= What to produce =
Nothing but the lines from the start of the records below through the line that has "phosphate + H2O [RHEA:11040]" should appear, each exactly as given.

[Records from a collection]
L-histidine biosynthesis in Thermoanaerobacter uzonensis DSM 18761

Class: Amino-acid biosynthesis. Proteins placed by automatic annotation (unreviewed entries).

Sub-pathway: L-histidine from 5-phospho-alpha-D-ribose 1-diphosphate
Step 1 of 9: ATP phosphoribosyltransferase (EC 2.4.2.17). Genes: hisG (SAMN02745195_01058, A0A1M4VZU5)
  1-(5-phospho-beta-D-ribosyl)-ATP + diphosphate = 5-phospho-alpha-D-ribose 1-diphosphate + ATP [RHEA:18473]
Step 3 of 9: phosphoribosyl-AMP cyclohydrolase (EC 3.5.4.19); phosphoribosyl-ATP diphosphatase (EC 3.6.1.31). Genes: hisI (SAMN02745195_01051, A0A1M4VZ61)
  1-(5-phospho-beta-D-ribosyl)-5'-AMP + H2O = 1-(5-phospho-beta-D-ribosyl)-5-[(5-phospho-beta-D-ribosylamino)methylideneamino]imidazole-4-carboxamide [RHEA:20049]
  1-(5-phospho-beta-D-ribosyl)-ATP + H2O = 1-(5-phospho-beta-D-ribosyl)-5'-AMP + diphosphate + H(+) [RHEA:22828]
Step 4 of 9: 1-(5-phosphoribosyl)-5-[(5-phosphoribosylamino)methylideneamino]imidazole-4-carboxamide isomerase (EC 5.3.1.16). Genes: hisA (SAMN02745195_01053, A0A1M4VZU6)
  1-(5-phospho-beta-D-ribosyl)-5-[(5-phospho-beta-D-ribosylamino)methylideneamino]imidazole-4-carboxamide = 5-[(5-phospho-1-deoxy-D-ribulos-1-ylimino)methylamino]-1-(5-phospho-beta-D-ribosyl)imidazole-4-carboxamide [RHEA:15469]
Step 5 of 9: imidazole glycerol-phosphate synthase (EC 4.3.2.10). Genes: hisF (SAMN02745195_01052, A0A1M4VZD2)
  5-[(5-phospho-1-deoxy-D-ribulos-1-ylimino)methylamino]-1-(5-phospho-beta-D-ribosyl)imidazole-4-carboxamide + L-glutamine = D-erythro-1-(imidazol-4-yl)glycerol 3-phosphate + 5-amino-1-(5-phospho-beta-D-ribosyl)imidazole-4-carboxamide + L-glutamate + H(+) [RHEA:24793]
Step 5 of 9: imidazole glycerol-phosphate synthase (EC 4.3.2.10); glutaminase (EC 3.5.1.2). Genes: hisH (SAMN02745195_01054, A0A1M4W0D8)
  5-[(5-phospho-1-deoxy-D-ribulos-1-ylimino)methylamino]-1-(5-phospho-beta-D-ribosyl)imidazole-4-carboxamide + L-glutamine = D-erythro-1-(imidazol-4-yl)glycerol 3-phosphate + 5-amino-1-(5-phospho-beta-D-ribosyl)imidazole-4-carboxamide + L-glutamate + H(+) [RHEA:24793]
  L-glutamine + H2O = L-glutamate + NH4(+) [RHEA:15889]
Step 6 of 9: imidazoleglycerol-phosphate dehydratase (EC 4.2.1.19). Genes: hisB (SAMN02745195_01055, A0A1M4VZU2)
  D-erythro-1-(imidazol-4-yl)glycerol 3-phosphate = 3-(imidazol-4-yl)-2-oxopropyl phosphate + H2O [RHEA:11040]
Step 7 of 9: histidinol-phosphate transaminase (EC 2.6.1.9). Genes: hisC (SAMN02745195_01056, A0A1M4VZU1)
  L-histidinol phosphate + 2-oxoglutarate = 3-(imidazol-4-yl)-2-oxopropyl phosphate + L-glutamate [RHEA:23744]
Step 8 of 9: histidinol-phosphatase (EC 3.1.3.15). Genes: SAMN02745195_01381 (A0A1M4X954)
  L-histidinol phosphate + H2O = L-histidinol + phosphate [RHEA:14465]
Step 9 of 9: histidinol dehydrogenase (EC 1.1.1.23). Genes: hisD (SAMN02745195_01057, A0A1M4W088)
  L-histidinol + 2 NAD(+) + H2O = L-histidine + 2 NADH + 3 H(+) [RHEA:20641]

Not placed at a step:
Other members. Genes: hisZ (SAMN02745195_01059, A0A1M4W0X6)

= Task result =
L-histidine biosynthesis in Thermoanaerobacter uzonensis DSM 18761

Class: Amino-acid biosynthesis. Proteins placed by automatic annotation (unreviewed entries).

Sub-pathway: L-histidine from 5-phospho-alpha-D-ribose 1-diphosphate
Step 1 of 9: ATP phosphoribosyltransferase (EC 2.4.2.17). Genes: hisG (SAMN02745195_01058, A0A1M4VZU5)
  1-(5-phospho-beta-D-ribosyl)-ATP + diphosphate = 5-phospho-alpha-D-ribose 1-diphosphate + ATP [RHEA:18473]
Step 3 of 9: phosphoribosyl-AMP cyclohydrolase (EC 3.5.4.19); phosphoribosyl-ATP diphosphatase (EC 3.6.1.31). Genes: hisI (SAMN02745195_01051, A0A1M4VZ61)
  1-(5-phospho-beta-D-ribosyl)-5'-AMP + H2O = 1-(5-phospho-beta-D-ribosyl)-5-[(5-phospho-beta-D-ribosylamino)methylideneamino]imidazole-4-carboxamide [RHEA:20049]
  1-(5-phospho-beta-D-ribosyl)-ATP + H2O = 1-(5-phospho-beta-D-ribosyl)-5'-AMP + diphosphate + H(+) [RHEA:22828]
Step 4 of 9: 1-(5-phosphoribosyl)-5-[(5-phosphoribosylamino)methylideneamino]imidazole-4-carboxamide isomerase (EC 5.3.1.16). Genes: hisA (SAMN02745195_01053, A0A1M4VZU6)
  1-(5-phospho-beta-D-ribosyl)-5-[(5-phospho-beta-D-ribosylamino)methylideneamino]imidazole-4-carboxamide = 5-[(5-phospho-1-deoxy-D-ribulos-1-ylimino)methylamino]-1-(5-phospho-beta-D-ribosyl)imidazole-4-carboxamide [RHEA:15469]
Step 5 of 9: imidazole glycerol-phosphate synthase (EC 4.3.2.10). Genes: hisF (SAMN02745195_01052, A0A1M4VZD2)
  5-[(5-phospho-1-deoxy-D-ribulos-1-ylimino)methylamino]-1-(5-phospho-beta-D-ribosyl)imidazole-4-carboxamide + L-glutamine = D-erythro-1-(imidazol-4-yl)glycerol 3-phosphate + 5-amino-1-(5-phospho-beta-D-ribosyl)imidazole-4-carboxamide + L-glutamate + H(+) [RHEA:24793]
Step 5 of 9: imidazole glycerol-phosphate synthase (EC 4.3.2.10); glutaminase (EC 3.5.1.2). Genes: hisH (SAMN02745195_01054, A0A1M4W0D8)
  5-[(5-phospho-1-deoxy-D-ribulos-1-ylimino)methylamino]-1-(5-phospho-beta-D-ribosyl)imidazole-4-carboxamide + L-glutamine = D-erythro-1-(imidazol-4-yl)glycerol 3-phosphate + 5-amino-1-(5-phospho-beta-D-ribosyl)imidazole-4-carboxamide + L-glutamate + H(+) [RHEA:24793]
  L-glutamine + H2O = L-glutamate + NH4(+) [RHEA:15889]
Step 6 of 9: imidazoleglycerol-phosphate dehydratase (EC 4.2.1.19). Genes: hisB (SAMN02745195_01055, A0A1M4VZU2)
  D-erythro-1-(imidazol-4-yl)glycerol 3-phosphate = 3-(imidazol-4-yl)-2-oxopropyl phosphate + H2O [RHEA:11040]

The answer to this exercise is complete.